_REQUIREMENT_
Read the entries below and pull out each line with the string "biosynthesis".

[STUDY MATERIAL — start]

GMP biosynthesis in Flavobacterium nitrogenifigens

Class: Purine metabolism. Proteins placed by automatic annotation (unreviewed entries).

Sub-pathway: GMP from XMP (L-Gln route)
Step 1 of 1: GMP synthase (glutamine-hydrolyzing) (EC 6.3.5.2). Genes: guaA (SAMN06265220_101342, A0A521AQA8), guaA (HNP37_003212, A0A7W7IZ02)
  XMP + L-glutamine + ATP + H2O = GMP + L-glutamate + AMP + diphosphate + 2 H(+) [RHEA:11680]
GMP biosynthesis in Bartonella melophagi K-2C

Class: Purine metabolism. Proteins placed by automatic annotation (unreviewed entries).

Sub-pathway: GMP from XMP (L-Gln route)
Step 1 of 1: GMP synthase (glutamine-hydrolyzing) (EC 6.3.5.2). Genes: guaA (ME3_01160, J0QY89)
  XMP + L-glutamine + ATP + H2O = GMP + L-glutamate + AMP + diphosphate + 2 H(+) [RHEA:11680]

[STUDY MATERIAL — finish]

_RESPONSE_
GMP biosynthesis in Flavobacterium nitrogenifigens
GMP biosynthesis in Bartonella melophagi K-2C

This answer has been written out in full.